DESCRIPTION OF THE TASK: From the line containing "Genes (78): AHCY" to the end of the listing, copy each line exactly and leave out all others.

(Beginning of SUPPLIED MATERIAL)

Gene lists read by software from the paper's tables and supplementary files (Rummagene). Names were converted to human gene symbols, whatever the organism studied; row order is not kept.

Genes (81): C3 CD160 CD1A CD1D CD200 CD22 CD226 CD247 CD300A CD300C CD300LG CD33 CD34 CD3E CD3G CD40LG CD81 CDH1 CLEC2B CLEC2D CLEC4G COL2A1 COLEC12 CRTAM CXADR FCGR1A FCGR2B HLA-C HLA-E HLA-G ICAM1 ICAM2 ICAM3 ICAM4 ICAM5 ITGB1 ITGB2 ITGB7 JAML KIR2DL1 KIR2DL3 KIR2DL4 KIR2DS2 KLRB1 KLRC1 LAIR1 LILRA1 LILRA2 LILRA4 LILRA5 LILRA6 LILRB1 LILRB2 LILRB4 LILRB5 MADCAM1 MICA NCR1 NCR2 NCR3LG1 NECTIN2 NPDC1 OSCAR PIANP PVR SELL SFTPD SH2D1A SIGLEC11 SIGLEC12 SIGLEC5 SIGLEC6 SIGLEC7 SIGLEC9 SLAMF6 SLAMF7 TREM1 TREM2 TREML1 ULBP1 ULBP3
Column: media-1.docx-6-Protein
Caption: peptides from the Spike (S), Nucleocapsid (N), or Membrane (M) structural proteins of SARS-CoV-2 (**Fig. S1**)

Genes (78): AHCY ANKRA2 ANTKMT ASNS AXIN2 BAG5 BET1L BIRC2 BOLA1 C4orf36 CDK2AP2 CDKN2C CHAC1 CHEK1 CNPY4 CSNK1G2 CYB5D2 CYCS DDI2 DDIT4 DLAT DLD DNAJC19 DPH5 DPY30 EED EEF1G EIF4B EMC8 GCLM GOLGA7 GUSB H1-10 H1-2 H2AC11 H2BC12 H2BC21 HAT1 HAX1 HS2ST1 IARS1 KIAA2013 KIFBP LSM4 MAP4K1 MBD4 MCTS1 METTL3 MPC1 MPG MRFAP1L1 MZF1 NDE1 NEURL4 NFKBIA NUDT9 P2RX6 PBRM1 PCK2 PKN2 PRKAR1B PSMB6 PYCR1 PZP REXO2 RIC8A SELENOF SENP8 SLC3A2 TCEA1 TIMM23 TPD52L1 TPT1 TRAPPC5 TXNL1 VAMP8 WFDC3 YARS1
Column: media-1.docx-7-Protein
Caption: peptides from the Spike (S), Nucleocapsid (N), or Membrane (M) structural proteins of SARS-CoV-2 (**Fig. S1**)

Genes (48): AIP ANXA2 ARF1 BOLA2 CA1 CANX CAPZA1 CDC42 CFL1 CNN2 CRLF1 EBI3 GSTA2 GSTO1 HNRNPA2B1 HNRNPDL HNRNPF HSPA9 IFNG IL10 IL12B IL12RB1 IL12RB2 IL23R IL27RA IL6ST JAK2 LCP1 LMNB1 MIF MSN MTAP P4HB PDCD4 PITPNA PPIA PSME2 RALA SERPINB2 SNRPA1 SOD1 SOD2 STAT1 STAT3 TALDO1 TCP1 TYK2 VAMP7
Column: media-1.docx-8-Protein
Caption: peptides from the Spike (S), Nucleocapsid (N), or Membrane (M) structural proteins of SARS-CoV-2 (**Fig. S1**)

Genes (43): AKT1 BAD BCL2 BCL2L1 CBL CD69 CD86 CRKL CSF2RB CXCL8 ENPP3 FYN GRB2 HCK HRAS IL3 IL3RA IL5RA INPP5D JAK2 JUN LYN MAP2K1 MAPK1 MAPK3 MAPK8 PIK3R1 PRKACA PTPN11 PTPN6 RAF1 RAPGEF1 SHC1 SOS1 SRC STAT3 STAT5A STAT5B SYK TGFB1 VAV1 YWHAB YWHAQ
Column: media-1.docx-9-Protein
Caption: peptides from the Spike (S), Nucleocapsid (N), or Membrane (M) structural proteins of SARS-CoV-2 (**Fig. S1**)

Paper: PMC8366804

(End of SUPPLIED MATERIAL)

TASK SOLUTION:
Genes (78): AHCY ANKRA2 ANTKMT ASNS AXIN2 BAG5 BET1L BIRC2 BOLA1 C4orf36 CDK2AP2 CDKN2C CHAC1 CHEK1 CNPY4 CSNK1G2 CYB5D2 CYCS DDI2 DDIT4 DLAT DLD DNAJC19 DPH5 DPY30 EED EEF1G EIF4B EMC8 GCLM GOLGA7 GUSB H1-10 H1-2 H2AC11 H2BC12 H2BC21 HAT1 HAX1 HS2ST1 IARS1 KIAA2013 KIFBP LSM4 MAP4K1 MBD4 MCTS1 METTL3 MPC1 MPG MRFAP1L1 MZF1 NDE1 NEURL4 NFKBIA NUDT9 P2RX6 PBRM1 PCK2 PKN2 PRKAR1B PSMB6 PYCR1 PZP REXO2 RIC8A SELENOF SENP8 SLC3A2 TCEA1 TIMM23 TPD52L1 TPT1 TRAPPC5 TXNL1 VAMP8 WFDC3 YARS1
Column: media-1.docx-7-Protein
Caption: peptides from the Spike (S), Nucleocapsid (N), or Membrane (M) structural proteins of SARS-CoV-2 (**Fig. S1**)

Genes (48): AIP ANXA2 ARF1 BOLA2 CA1 CANX CAPZA1 CDC42 CFL1 CNN2 CRLF1 EBI3 GSTA2 GSTO1 HNRNPA2B1 HNRNPDL HNRNPF HSPA9 IFNG IL10 IL12B IL12RB1 IL12RB2 IL23R IL27RA IL6ST JAK2 LCP1 LMNB1 MIF MSN MTAP P4HB PDCD4 PITPNA PPIA PSME2 RALA SERPINB2 SNRPA1 SOD1 SOD2 STAT1 STAT3 TALDO1 TCP1 TYK2 VAMP7
Column: media-1.docx-8-Protein
Caption: peptides from the Spike (S), Nucleocapsid (N), or Membrane (M) structural proteins of SARS-CoV-2 (**Fig. S1**)

Genes (43): AKT1 BAD BCL2 BCL2L1 CBL CD69 CD86 CRKL CSF2RB CXCL8 ENPP3 FYN GRB2 HCK HRAS IL3 IL3RA IL5RA INPP5D JAK2 JUN LYN MAP2K1 MAPK1 MAPK3 MAPK8 PIK3R1 PRKACA PTPN11 PTPN6 RAF1 RAPGEF1 SHC1 SOS1 SRC STAT3 STAT5A STAT5B SYK TGFB1 VAV1 YWHAB YWHAQ
Column: media-1.docx-9-Protein
Caption: peptides from the Spike (S), Nucleocapsid (N), or Membrane (M) structural proteins of SARS-CoV-2 (**Fig. S1**)

Paper: PMC8366804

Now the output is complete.